What to produce:
The lines you return should be those containing the string "ribonucleotide", taken from the data below.

Records to use:
################
GO term: ribonucleoside-diphosphate reductase complex
Species: Homo sapiens
Database: Gene Ontology annotations
Description: An enzyme complex composed of 2-4 or more subunits, which usually contains nonheme iron and requires ATP for catalysis. Catalyzes the formation of 2'-deoxyribonucleoside diphosphate from ribonucleoside diphosphate, using either thioredoxin disulfide or glutaredoxin disulfide as an acceptor.
Identifier: GO:0005971
Synonyms: ribonucleotide reductase complex; RNR complex
Parent terms: is a oxidoreductase complex; part of cytosol
Aspect: cellular component
Evidence codes: IBA biological aspect of ancestor; IDA direct assay; IEA electronic annotation; IPI physical interaction

Genes annotated directly (3):
- RRM1 (ribonucleotide reductase catalytic subunit M1): part of, IDA PMID:12615712; IPI PMID:22632967; IBA; IEA
- RRM2 (ribonucleotide reductase regulatory subunit M2): part of, IDA PMID:12615712; IPI PMID:22632967; IEA
- RRM2B (ribonucleotide reductase regulatory TP53 inducible subunit M2B): part of, IDA PMID:12615712; IEA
################
Completed exercise:
Synonyms: ribonucleotide reductase complex; RNR complex
- RRM1 (ribonucleotide reductase catalytic subunit M1): part of, IDA PMID:12615712; IPI PMID:22632967; IBA; IEA
- RRM2 (ribonucleotide reductase regulatory subunit M2): part of, IDA PMID:12615712; IPI PMID:22632967; IEA
- RRM2B (ribonucleotide reductase regulatory TP53 inducible subunit M2B): part of, IDA PMID:12615712; IEA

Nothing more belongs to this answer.